The Supreme Court "felt concerned about the hard luck" of International Conveyors Ltd, manufacturer of PVC coal conveyor belting made from imported nylon yarn, which was dragged into litigation over its imports in 1987. In 1991, the customs tribunal in Delhi had directed the revenue authorities to refund the amount demanded from and paid under protest by the company. Since it did not receive the refund of Rs 17 lakh, it moved the Bombay High Court, which passed an order to the revenue authorities to return the amount with interest. The revenue authorities instead of repaying, alleged unjust enrichment by the firm by recovering the tax from Coal India and Singarani Collieries.

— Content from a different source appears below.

Paper: PMC6438203
Source: Rummagene, which extracts columns of genes from supplementary tables. Genes are given as human symbols even where the study used another organism, and not in the table's order.

Column: v1.xml-Table_1-Label
Genes (301): ABI1, ACACA, ACE, AFP, AGER, ALDOA, APEX1, APH1A, APP, AR, ARNT, ARNT2, ARRB1, BACE1, BANP, BCL2, BCL2L1, BCR, BHLHE40, BHLHE41, BMAL1, BRCA1, BRSK1, BRSK2, C1QA, C1QB, C1QC, CANX, CAPN1, CDC34, CDC37, CDK1, CDK2, CDKN2A, CEACAM5, CEBPA, CFTR, CHKA, COMMD1, COPS5, CP, CPE, CRBN, CREB1, CREBBP, CRMP1, CRTC2, CSNK1A1, CSNK2A1, CTNNB1, CUL2, CXCR4, DAP3, DCUN1D1, DDA1, DNAJB1, DNM2, EDN1, EGLN1, EGLN2, EGLN3, EGR1, EIF5B, ELAVL1, ELOB, ELOC, ENG, ENO1, EP300, EPAS1, EPM2A, EPO, ERG28, ESR1, ESRRA, ETS1, F12, FAF1, FAF2, FBXW7, FKBP5, FMR1, FN1, FNIP1, FOXO3, FURIN, FXR2, G3BP1, GABARAP, GAPDH, GATA1, GATA2, GRB2, GTF2A1, H3-3A, HDAC1, HDAC2, HDAC3, HDAC4, HDAC5, HDAC6, HDAC7, HDAC9, HIF1A, HIF1AN, HIF3A, HMGA1, HMGB1, HMGB2, HNF1A, HNF4A, HNRNPK, HOXB1, HOXB3, HOXC6, HOXD10, HOXD11, HOXD3, HOXD8, HOXD9, HSP90AA1, HSP90AB1, HSPA4, HSPA5, HSPA8, ID2, IL1B, IRAK4, ITGA4, JUN, KAT2B, KCNMB1, KDM3A, KLHL20, KPNA1, LAMP2, LDHA, LEP, LRIF1, MAFG, MAFK, MAML1, MAP3K7, MAPK1, MARK1, MARK2, MARK3, MARK4, MAX, MCM3, MCM7, MDM2, MECP2, MORC4, MTA1, MTOR, MUC3A, MVP, MYC, MYD88, NAA10, NCAN, NCK1, NCOA1, NDN, NDRG2, NEDD8, NFIC, NFKB1, NOS3, NOTCH1, NPPB, NR3C1, NR4A1, NR4A3, NSFL1C, NTRK2, NUAK1, NUAK2, OS9, PA2G4, PARP1, PCGF2, PDIA3, PFKFB3, PGK1, PGR, PIAS4, PKM, PLAT, PLEKHA4, PLG, POU5F1, PPARA, PPP2CA, PPP2R1B, PRKAA1, PRKAA2, PRKAB1, PRKAB2, PRKAG1, PRKAG2, PRKCZ, PSEN1, PSMA7, PSMC3, PSMD11, PTGES3, PTPRZ1, RACK1, RAD23B, RAG1, RB1, RBX1, RELA, RHOA, RIF1, RPL35, RPSA, RPTOR, RUNX2, RUVBL2, RWDD3, S100A1, S100A12, S100A4, S100A9, S100B, S100P, SAT1, SAT2, SEC61B, SEPTIN9, SERPINE1, SHC1, SIK1, SIK2, SIK3, SLC25A5, SMAD3, SMAD4, SMARCA2, SMARCA4, SMARCE1, SND1, SNRK, SP1, SRC, SRPK2, SSRP1, SSX4, STAT3, STK11, STUB1, SUMO1, SUMO2, SUPT16H, TBP, TERF2, TERF2IP, TERT, TF, TFAP4, TFRC, TIRAP, TLE1, TLE5, TLR4, TLR9, TOMM34, TP53, TP53RK, TP73, TREM1, TSC2, TSGA10, TTR, TUBA1A, TXN, TYROBP, UBC, UBE2D1, UBXN1, UBXN7, ULK1, ULK2, UNC119, USP19, USP2, USP20, VASP, VCP, VEGFA, VHL, VHLL, XPA, XPC, YWHAE, YWHAZ, ZNF197, ZNF24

In the convoluted history of the case, the authorities continued to issue show cause notices. Ultimately, the Supreme Court saved the firm from further litigation by awarding costs, "looking at the hardship suffered by it."

Legal brawl over liquor label

The Delhi High Court has allowed a Goa firm, Real House Distillery Ltd, to use a modified trade mark for its whisky labelled 'Real', despite the objection of the European company, Pernod Ricard SA, which sells its liquour brands in 110 countries. The foreign company had objected to the colour and design of Real, arguing that it was likely to confuse the consumers. Earlier, the high court had asked the Goa firm to change the design and avoid navy blue on the label. It was done. However, Pernod contended that the navy blue colour was distinctly theirs and the Indian firm must use some other colour. However, in the latest judgment of a division bench, the court did not insist on changing the colour as the new label would not confuse the consumers. Ricardo aperitif was priced at Rs 2,000 whereas the Goa product was available at Rs 60. Keeping both products side by side, the court stated that they were neither identical nor likely to deceive those who are likely to buy the alcoholic products.

Helping hand to revive sick firm

The Delhi High Court has dismissed the petition of the Union government challenging the order of the Appellate Authority for Industrial and Financial Reconstruction (AAIFR) which had asked the Railways to provide certain concessions to Cimmco Birla Ltd, in terms of the sanctioned scheme for rehabilitation of the firm. The company was declared sick by the BIFR and a revival scheme was proposed. Under the scheme, the company was entitled to get certain concession in the tenders floated by the Railways for supply of wagons, the business in which the company was engaged. The Railways did not adhere to it for various reasons. The high court stated that the concessions should be mandatorily followed.

Foreign order not always enforceable

The Bombay High Court has dismissed the petition of Marine Geotechnics LLC of Houston, US, against the Mumbai-based Coastal Marine Construction & Engineering Ltd stating that an ex-parte summary judgment obtained in a foreign country against an Indian company could not be termed a 'debt' due and payable by it in a winding up petition under the Companies Act. The Indian company was not represented before the Houston court when the US firm obtained a decree against it. It was not made order of the court in India. In such circumstances, it could not be said that the debt became payable, the high court said.